Today the Scottish Parliament has two more economic levers, the Land and Buildings Transaction Tax (LBTT) and the Scottish Landfill Tax (SLfT). Up till today the Scottish Parliament only has control of two minor taxes; council tax and business rates. The revenue from each of these taxes is approximately £2bn. The revenue from LBTT will be approximately £300m and SLfT £100m.
The Scottish Government has also shown that it wishes to do things differently. The Scottish Government decided to not use HMRC to administer the new Scottish taxes and instead has adopted the innovative approach of using two existing Scottish public bodies to collect these new taxes. An idea first proposed by myself in 2005. That means that whilst Revenue Scotland will be the collection authority accountable to the Scottish Parliament, some powers will be delegated to the Registers of Scotland and the Scottish Environmental Protection Agency. The importance of the creation of Revenue Scotland should not be underestimated.
I wrote an article for the Journal of the Law Society of Scotland predicting much of this almost ten years ago. This article an be found here.

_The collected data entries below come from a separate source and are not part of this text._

Organism: Mus musculus
Source: Alliance of Genome Resources disease annotations
Evidence codes: IEA electronic annotation

Associated genes (1):
- Tmem216 (transmembrane protein 216): implicated via orthology, IEA based on TMEM216 (Hsa)

Disease: Joubert Syndrome 2
A Joubert syndrome characterized by molar tooth sign on brain MRI, hypotonia, developmental delay, oculomotor apraxia, and breathing abnormalities that has material basis in mutation in the TMEM216 gene on chromosome 11q12.2.
Identifier: DOID:0110988
Synonyms: Cerebellooculorenal syndrome 2; CORS2; JBTS2; JOUBERT SYNDROME TYPE 2
Parent terms: is a Joubert syndrome; is a cystic kidney disease; is a Eye Abnormalities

Further evidence of how things are going to be done differently here in Scotland is a ‘General Anti-Avoidance Rule’ (GAAR) that is stronger than the UK version. The Scottish GAAR goes further than its UK counterpart as it targets artificial, not merely abusive schemes as with UK GARR.
Recent announcements from the Scottish Government on corporation tax, air passenger duty, reform of council tax and the re-introduction of the 50p rate of income tax also, I suspect, show that this is just the beginning.